* **Directions for this task**: Output the opening lines of the records exactly. End with the line that contains "RXN0-308: cysteine desulfurase;L-cysteine:[protein".

* **Data listing**:

------

Chlorella Ohadii GEM (fayazsoleymani/c_ohadii_GEM): tRNA-uridine 2-thiolation and selenation (bacteria)
Organism: Chlorella ohadii
3 reactions and 7 genes.

reaction | equation | compartment | EC | gene rule | PMID
RXN0-308: cysteine desulfurase;L-cysteine:[protein cysteine] sulfurtransferase | L-cysteine + Cysteine-Desulfurase-L-cysteine → L-alanine + L-Cysteine-Desulfurase-persulfide | cytoplasm | - | KAI7844863.1 or KAI7837953.1 | -
RXN0-2023: tRNA-specific 2-thiouridylase_chloroplast | Donor-H2 + tRNA-uridine34 + ATP + TusE-S-sulfanylcysteine → H+ + Acceptor + AMP + diphosphate + TusE-L-cysteine + tRNA-2-thiouridine34 | chloroplast | 2.8.1.13 | KAI7837147.1 or KAI7843379.1 | -
RXN-18710: 5-carboxymethylaminomethyluridine-tRNA synthase_chloroplast | H2O + Acceptor + glycine + GTP + METHYLENE-THF-GLU-N + tRNA-2-thiouridine34 → phosphate + 2 H+ + DIHYDROFOLATE-GLU-N + Donor-H2 + GDP + tRNA-containing-5-CarbMeAminome-2-ThioU | chloroplast | - | KAI7840665.1 or KAI7843456.1 or KAI7843457.1 | -
Pathway: Riboflavin metabolism - Chelatococcus daeguensis
KEGG pathway cdq00740
Organism: Chelatococcus daeguensis (Prokaryotes > Bacteria > Alphaproteobacteria > Chelatococcus)
Class: Metabolism > Metabolism of cofactors and vitamins

Riboflavin biosynthesis, plants and bacteria, GTP => riboflavin/FMN/FAD (module M00125, partly present)
1) GTP => 2,5-Diamino-6-(5-phospho-D-ribosylamino)pyrimidin-4(3H)-one. GTP + 4 H2O <=> Formate + 2,5-Diamino-6-(5-phospho-D-ribosylamino)pyrimidin-4(3H)-one + 2 Orthophosphate (R00425, EC 3.5.4.25). Catalysed by GTP cyclohydrolase II: BOQ54_13400; 3,4-dihydroxy 2-butanone 4-phosphate synthase / GTP cyclohydrolase II: BOQ54_06190.
2) 2,5-Diamino-6-(5-phospho-D-ribosylamino)pyrimidin-4(3H)-one => 5-Amino-6-(5'-phosphoribosylamino)uracil. 2,5-Diamino-6-(5-phospho-D-ribosylamino)pyrimidin-4(3H)-one + H2O <=> 5-Amino-6-(5'-phosphoribosylamino)uracil + Ammonia (R03459, EC 3.5.4.26). Catalysed by diaminohydroxyphosphoribosylaminopyrimidine deaminase / 5-amino-6-(5-phosphoribosylamino)uracil reductase: BOQ54_13405, BOQ54_08105.
3) 5-Amino-6-(5'-phosphoribosylamino)uracil => 5-Amino-6-(5'-phospho-D-ribitylamino)uracil. 5-Amino-6-(5'-phospho-D-ribitylamino)uracil + NADP+ <=> 5-Amino-6-(5'-phosphoribosylamino)uracil + NADPH + H+ (R03458, EC 1.1.1.193). Catalysed by diaminohydroxyphosphoribosylaminopyrimidine deaminase / 5-amino-6-(5-phosphoribosylamino)uracil reductase: BOQ54_13405, BOQ54_08105.
4) 5-Amino-6-(5'-phospho-D-ribitylamino)uracil => 5-Amino-6-(1-D-ribitylamino)uracil. Reaction R07280. No gene of this genome is placed on this step.
5) New starting compound: D-Ribulose 5-phosphate => L-3,4-Dihydroxybutan-2-one 4-phosphate. D-Ribulose 5-phosphate <=> L-3,4-Dihydroxybutan-2-one 4-phosphate + Formate (R07281, EC 4.1.99.12). Catalysed by 3,4-dihydroxy 2-butanone 4-phosphate synthase / GTP cyclohydrolase II: BOQ54_06190.
6) 5-Amino-6-(1-D-ribitylamino)uracil + L-3,4-Dihydroxybutan-2-one 4-phosphate => 6,7-Dimethyl-8-(D-ribityl)lumazine. 5-Amino-6-(1-D-ribitylamino)uracil + L-3,4-Dihydroxybutan-2-one 4-phosphate <=> 6,7-Dimethyl-8-(D-ribityl)lumazine + 2 H2O + Orthophosphate (R04457, EC 2.5.1.78). Catalysed by 6,7-dimethyl-8-ribityllumazine synthase: BOQ54_08115.
7) 6,7-Dimethyl-8-(D-ribityl)lumazine => Riboflavin. 2 6,7-Dimethyl-8-(D-ribityl)lumazine <=> Riboflavin + 5-Amino-6-(1-D-ribitylamino)uracil (R00066, EC 2.5.1.9). Catalysed by riboflavin synthase: BOQ54_08110.
8) Riboflavin => FMN. ATP + Riboflavin <=> ADP + FMN (R00549, EC 2.7.1.26). Catalysed by riboflavin kinase / FMN adenylyltransferase: BOQ54_05410.
9) FMN => FAD. ATP + FMN <=> Diphosphate + FAD (R00161, EC 2.7.7.2). Catalysed by riboflavin kinase / FMN adenylyltransferase: BOQ54_05410.

Further reactions
Reduced FMN => Dimethylbenzimidazole. Reduced FMN + Oxygen <=> Dimethylbenzimidazole + D-Erythrose 4-phosphate + H2O (R09083, EC 1.13.11.79). Catalysed by 5,6-dimethylbenzimidazole synthase: BOQ54_02155.
Dimethylallyl phosphate + Reduced FMN => Prenylated FMNH2. Dimethylallyl phosphate + Reduced FMN <=> Prenylated FMNH2 + Orthophosphate (R11225, EC 2.5.1.129). Catalysed by flavin prenyltransferase: BOQ54_18000.
Prenol => Dimethylallyl phosphate. Prenol + ATP <=> Dimethylallyl phosphate + ADP (R12897, EC 2.7.1.-). Catalysed by hydroxyethylthiazole kinase: BOQ54_12210.

Compounds on the map
FAD; GTP; FMN; D-Ribulose 5-phosphate; Dimethylallyl diphosphate; Riboflavin; Ribitol; Reduced riboflavin; 5-Amino-6-(5'-phosphoribosylamino)uracil; 2,5-Diamino-6-(5-phospho-D-ribosylamino)pyrimidin-4(3H)-one; FADH2; Prenol; Lumichrome; Reduced FMN; Dimethylbenzimidazole; 6,7-Dimethyl-8-(D-ribityl)lumazine; 5-Amino-6-(5'-phospho-D-ribitylamino)uracil; 5-Amino-6-(1-D-ribitylamino)uracil; 7-Hydroxy-6-methyl-8-ribityllumazine; L-3,4-Dihydroxybutan-2-one 4-phosphate; 2-Amino-5-formylamino-6-(5-phospho-D-ribosylamino)pyrimidin-4(3H)-one; 2,5-Diamino-6-(5-phospho-D-ribitylamino)pyrimidin-4(3H)-one; Dimethylallyl phosphate; Prenylated FMNH2

Related pathways
Pentose phosphate pathway; Pentose and glucuronate interconversions; Purine metabolism; Porphyrin metabolism; Terpenoid backbone biosynthesis
Siroheme biosynthesis in Alteromonas genovensis

Class: Porphyrin-containing compound metabolism. Proteins placed by automatic annotation (unreviewed entries).

Sub-pathway: precorrin-2 from uroporphyrinogen III
Step 1 of 1: uroporphyrinogen-III C-methyltransferase (EC 2.1.1.107); precorrin-2 dehydrogenase (EC 1.3.1.76); sirohydrochlorin ferrochelatase (EC 4.99.1.4). Genes: cobA (GTQ48_15765, A0A6N9TKF9)
  uroporphyrinogen III + 2 S-adenosyl-L-methionine = precorrin-2 + 2 S-adenosyl-L-homocysteine + H(+) [RHEA:32459]
  precorrin-2 + NAD(+) = sirohydrochlorin + NADH + 2 H(+) [RHEA:15613]
  siroheme + 2 H(+) = sirohydrochlorin + Fe(2+) [RHEA:24360]

Not placed at a step:
Other members. Genes: cobA (GTQ48_09550, A0A6N9TF42)
Siroheme biosynthesis in Rubrobacter radiotolerans

Class: Porphyrin-containing compound metabolism. Proteins placed by automatic annotation (unreviewed entries).

Sub-pathway: sirohydrochlorin from precorrin-2
Step 1 of 1: precorrin-2 dehydrogenase (EC 1.3.1.76). Genes: RradSPS_1758 (A0A023X4C8)
  precorrin-2 + NAD(+) = sirohydrochlorin + NADH + 2 H(+) [RHEA:15613]
Siroheme biosynthesis in Bradyrhizobium australiense

Class: Porphyrin-containing compound metabolism. Proteins placed by automatic annotation (unreviewed entries).

Sub-pathway: sirohydrochlorin from precorrin-2
Step 1 of 1: precorrin-2 dehydrogenase (EC 1.3.1.76). Genes: cobA (HCN58_19175, A0A7Y4GTW8)
  precorrin-2 + NAD(+) = sirohydrochlorin + NADH + 2 H(+) [RHEA:15613]

Not placed at a step:
Other members. Genes: cobA (HCN58_17850, A0A7Y4LWS2)
Siroheme biosynthesis in Hymenobacter gelipurpurascens

Class: Porphyrin-containing compound metabolism. Proteins placed by automatic annotation (unreviewed entries).

Sub-pathway: sirohydrochlorin from precorrin-2
Step 1 of 1: precorrin-2 dehydrogenase (EC 1.3.1.76). Genes: SAMN06265337_1340 (A0A212TI12)
  precorrin-2 + NAD(+) = sirohydrochlorin + NADH + 2 H(+) [RHEA:15613]
Siroheme biosynthesis in Thalassorhabdomicrobium marinisediminis

Class: Porphyrin-containing compound metabolism. Proteins placed by automatic annotation (unreviewed entries).

Sub-pathway: sirohydrochlorin from precorrin-2
Step 1 of 1: precorrin-2 dehydrogenase (EC 1.3.1.76). Genes: cobA (DC363_01535, A0A2T7G1C6)
  precorrin-2 + NAD(+) = sirohydrochlorin + NADH + 2 H(+) [RHEA:15613]

Not placed at a step:
Other members. Genes: cobA (DC363_11920, A0A2T7FV23)
Glyoxylate metabolism and glycine degradation

Organism: Plasmodium falciparum
Source: Reactome R-PFA-389661; GO: carboxylic acid metabolic process (GO:0019752)

Inferred computationally, by protein orthology, from the curated human pathway; names of forms and residue numbers follow that pathway's proteins.

Evidence (PubMed): 15956068

Part of: Amino acid and derivative metabolism
Contains the pathways:
- Glycine degradation

Steps:

Reaction 1: PXLP-K279-GOT2 dimer transaminates 4-OH-L-glutamate to 4-hydroxy-2-oxoglutarate (HOG)
Equation: 4OH-L-Glu + 2OG → HOG + Glu
Location: mitochondrial matrix
Enzyme or catalyst: GOT2 dimer, (4S)-4-hydroxy-L-glutamate:2-oxoglutarate transaminase activity (EC 2.6.1.23)
Where:
  4OH-L-Glu = erythro-4-hydroxy-L-glutamate(1-)
  2OG = 2-oxoglutarate(2-)
  HOG = D-4-hydroxy-2-oxoglutarate(2-)
  Glu = L-glutamate(1-)
  GOT2 dimer = complex of 2 PXLP-K279-GOT2 homologue O96142
  PXLP-K279-GOT2 homologue O96142: with N6-pyridoxal phosphate-L-lysine at 279
Evidence (PubMed): 13948827, 14170323

Participating genes (sub-pathways included) (7): O96142, PF3D7_0815900, PF3D7_0820700, PF3D7_1132900, PF3D7_1320800, PF3D7_1344000, PF3D7_1365500
Organism: Gossypium hirsutum
Source: MapMan bin assignment (PLAZA 5.0)

Genes assigned to this bin (6):
Gohir.A08G184940, Gohir.A11G119600, Gohir.A13G106800, Gohir.D08G203100, Gohir.D11G124400, Gohir.D13G110000

MapMan bin: Solute transport > channels > mechanosensitive ion channel (Piezo)
Identifier: 24.3.17
Parent terms: is a Solute transport > channels
MapMan bin: Chromatin organisation > nucleosome remodeling > SWI/SNF chromatin remodeling complexes > BAF-type modules > component GLTSCR
Species: Digitaria exilis
Database: MapMan bin assignment (PLAZA 5.0)
Identifier: 12.4.1.2.4
Parent terms: is a Chromatin organisation > nucleosome remodeling > SWI/SNF chromatin remodeling complexes > BAF-type modules

Genes assigned to this bin (3):
- Dexi3A01G0029530
- Dexi3B01G0030690
- Dexi7B01G0005680
Pathway: Carbapenem biosynthesis - Pseudomonas wayambapalatensis
KEGG pathway pwy00332
Organism: Pseudomonas wayambapalatensis (Prokaryotes > Bacteria > other Gammaproteobacteria > Pseudomonas)
Class: Metabolism > Biosynthesis of other secondary metabolites

Reactions:
* L-Glutamate => L-Glutamyl 5-phosphate. ATP + L-Glutamate <=> ADP + L-Glutamyl 5-phosphate (R00239, EC 2.7.2.11). Catalysed by glutamate 5-kinase: proB (HU734_004805).
* L-Glutamyl 5-phosphate => L-Glutamate 5-semialdehyde. L-Glutamate 5-semialdehyde + Orthophosphate + NADP+ <=> L-Glutamyl 5-phosphate + NADPH + H+ (R03313, EC 1.2.1.41). Catalysed by glutamate-5-semialdehyde dehydrogenase: HU734_023015.
Organism: Amborella trichopoda
Source: MapMan bin assignment (PLAZA 5.0)

Scaffold component (1):
ATR0661G296

Component OHP1 (1):
ATR0559G337

Component OHP2 (1):
ATR0580G316

MapMan bin: Photosynthesis > photophosphorylation > photosystem II > assembly > HCF244-OHP assembly factor complex
Identifier: 1.1.1.3.7
Parent terms: is a Photosynthesis > photophosphorylation > photosystem II > assembly
Child terms with annotated genes: Photosynthesis > photophosphorylation > photosystem II > assembly > HCF244-OHP assembly factor complex > scaffold component HCF244 (1); Photosynthesis > photophosphorylation > photosystem II > assembly > HCF244-OHP assembly factor complex > component OHP1 (1); Photosynthesis > photophosphorylation > photosystem II > assembly > HCF244-OHP assembly factor complex > component OHP2 (1)
L-serine biosynthesis in Muricaecibacterium torontonense

Class: Amino-acid biosynthesis. Proteins placed by automatic annotation (unreviewed entries).

Sub-pathway: L-serine from 3-phospho-D-glycerate
Step 1 of 3: phosphoglycerate dehydrogenase (EC 1.1.1.95); 2-oxoglutarate reductase (EC 1.1.1.399). Genes: E5334_07600 (A0A4S2EY40)
  (2R)-3-phosphoglycerate + NAD(+) = 3-phosphooxypyruvate + NADH + H(+) [RHEA:12641]
  (R)-2-hydroxyglutarate + NAD(+) = 2-oxoglutarate + NADH + H(+) [RHEA:49612]
Step 2 of 3: phosphoserine transaminase (EC 2.6.1.52). Genes: serC (E5334_07605, A0A4S2EXQ8)
  O-phospho-L-serine + 2-oxoglutarate = 3-phosphooxypyruvate + L-glutamate [RHEA:14329]
  4-(phosphooxy)-L-threonine + 2-oxoglutarate = (R)-3-hydroxy-2-oxo-4-phosphooxybutanoate + L-glutamate [RHEA:16573]
L-serine biosynthesis in Phaeobacter gallaeciensis

Class: Amino-acid biosynthesis. Proteins placed by automatic annotation (unreviewed entries).

Sub-pathway: L-serine from 3-phospho-D-glycerate
Step 1 of 3: phosphoglycerate dehydrogenase (EC 1.1.1.95). Genes: serA,PHGDH (JL2886_02466, A0A1B0ZT72)
  (2R)-3-phosphoglycerate + NAD(+) = 3-phosphooxypyruvate + NADH + H(+) [RHEA:12641]
Step 2 of 3: phosphoserine transaminase (EC 2.6.1.52). Genes: serC,PSAT1 (JL2886_02465, A0A1B0ZTA0)
  O-phospho-L-serine + 2-oxoglutarate = 3-phosphooxypyruvate + L-glutamate [RHEA:14329]
Step 3 of 3: phosphoserine phosphatase (EC 3.1.3.3). Genes: serB,PSPH (JL2886_02463, A0A1B0ZT48)
  O-phospho-L-serine + H2O = L-serine + phosphate [RHEA:21208]
  O-phospho-D-serine + H2O = D-serine + phosphate [RHEA:24873]
Organism: Pandoraea thiooxydans. Proteins placed by automatic annotation (unreviewed entries).

Sub-pathway: L-serine from 3-phospho-D-glycerate
Step 2 of 3: phosphoserine transaminase (EC 2.6.1.52). Genes: serC (ABW99_11140, A0A0G3EVB8), serC (ABW99_12620, A0A0G3EWZ3)
  O-phospho-L-serine + 2-oxoglutarate = 3-phosphooxypyruvate + L-glutamate [RHEA:14329]
  4-(phosphooxy)-L-threonine + 2-oxoglutarate = (R)-3-hydroxy-2-oxo-4-phosphooxybutanoate + L-glutamate [RHEA:16573]
Step 3 of 3: phosphoserine phosphatase (EC 3.1.3.3). Genes: ABW99_03835 (A0A0G3ENC7)
  O-phospho-L-serine + H2O = L-serine + phosphate [RHEA:21208]
  O-phospho-D-serine + H2O = D-serine + phosphate [RHEA:24873]

Pathway: L-serine biosynthesis (amino-acid biosynthesis) in Pandoraea thiooxydans.
L-serine biosynthesis in Thiopseudomonas alkaliphila

Class: Amino-acid biosynthesis. Proteins placed by automatic annotation (unreviewed entries).

Sub-pathway: L-serine from 3-phospho-D-glycerate
Step 1 of 3: phosphoglycerate dehydrogenase (EC 1.1.1.95); 2-oxoglutarate reductase (EC 1.1.1.399). Genes: AKN88_05115 (A0A0K1XDH8)
  (2R)-3-phosphoglycerate + NAD(+) = 3-phosphooxypyruvate + NADH + H(+) [RHEA:12641]
  (R)-2-hydroxyglutarate + NAD(+) = 2-oxoglutarate + NADH + H(+) [RHEA:49612]
Step 2 of 3: phosphoserine transaminase (EC 2.6.1.52). Genes: serC (AKN88_01560, A0A0K1XBJ3)
  O-phospho-L-serine + 2-oxoglutarate = 3-phosphooxypyruvate + L-glutamate [RHEA:14329]
  4-(phosphooxy)-L-threonine + 2-oxoglutarate = (R)-3-hydroxy-2-oxo-4-phosphooxybutanoate + L-glutamate [RHEA:16573]
Step 3 of 3: phosphoserine phosphatase (EC 3.1.3.3). Genes: AKN88_04760 (A0A0K1XDJ0)
  O-phospho-L-serine + H2O = L-serine + phosphate [RHEA:21208]
  O-phospho-D-serine + H2O = D-serine + phosphate [RHEA:24873]
Organism: Litoreibacter janthinus. Proteins placed by automatic annotation (unreviewed entries).

Sub-pathway: L-serine from 3-phospho-D-glycerate
Step 1 of 3: phosphoglycerate dehydrogenase (EC 1.1.1.95). Genes: SAMN04488002_0713 (A0A1I6G102)
  (2R)-3-phosphoglycerate + NAD(+) = 3-phosphooxypyruvate + NADH + H(+) [RHEA:12641]
Step 2 of 3: phosphoserine transaminase (EC 2.6.1.52). Genes: SAMN04488002_0714 (A0A1I6G1F8)
  O-phospho-L-serine + 2-oxoglutarate = 3-phosphooxypyruvate + L-glutamate [RHEA:14329]
Step 3 of 3: phosphoserine phosphatase (EC 3.1.3.3). Genes: SAMN04488002_0716 (A0A1I6G138)
  O-phospho-D-serine + H2O = D-serine + phosphate [RHEA:24873]
  O-phospho-L-serine + H2O = L-serine + phosphate [RHEA:21208]

Pathway: L-serine biosynthesis (amino-acid biosynthesis) in Litoreibacter janthinus.
L-serine biosynthesis in Chromohalobacter marismortui

Class: Amino-acid biosynthesis. Proteins placed by automatic annotation (unreviewed entries).

Sub-pathway: L-serine from 3-phospho-D-glycerate
Step 1 of 3: phosphoglycerate dehydrogenase (EC 1.1.1.95); 2-oxoglutarate reductase (EC 1.1.1.399). Genes: C8E00_104273 (A0A4R7NMR3)
  (2R)-3-phosphoglycerate + NAD(+) = 3-phosphooxypyruvate + NADH + H(+) [RHEA:12641]
  (R)-2-hydroxyglutarate + NAD(+) = 2-oxoglutarate + NADH + H(+) [RHEA:49612]
Step 2 of 3: phosphoserine transaminase (EC 2.6.1.52). Genes: serC (C8E00_103352, A0A4R7NRD9)
  O-phospho-L-serine + 2-oxoglutarate = 3-phosphooxypyruvate + L-glutamate [RHEA:14329]
  4-(phosphooxy)-L-threonine + 2-oxoglutarate = (R)-3-hydroxy-2-oxo-4-phosphooxybutanoate + L-glutamate [RHEA:16573]
Step 3 of 3: phosphoserine phosphatase (EC 3.1.3.3). Genes: C8E00_106104 (A0A4R7NIJ6)
  O-phospho-L-serine + H2O = L-serine + phosphate [RHEA:21208]
  O-phospho-D-serine + H2O = D-serine + phosphate [RHEA:24873]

------

* **Your response**:
Chlorella Ohadii GEM (fayazsoleymani/c_ohadii_GEM): tRNA-uridine 2-thiolation and selenation (bacteria)
Organism: Chlorella ohadii
3 reactions and 7 genes.

reaction | equation | compartment | EC | gene rule | PMID
RXN0-308: cysteine desulfurase;L-cysteine:[protein cysteine] sulfurtransferase | L-cysteine + Cysteine-Desulfurase-L-cysteine → L-alanine + L-Cysteine-Desulfurase-persulfide | cytoplasm | - | KAI7844863.1 or KAI7837953.1 | -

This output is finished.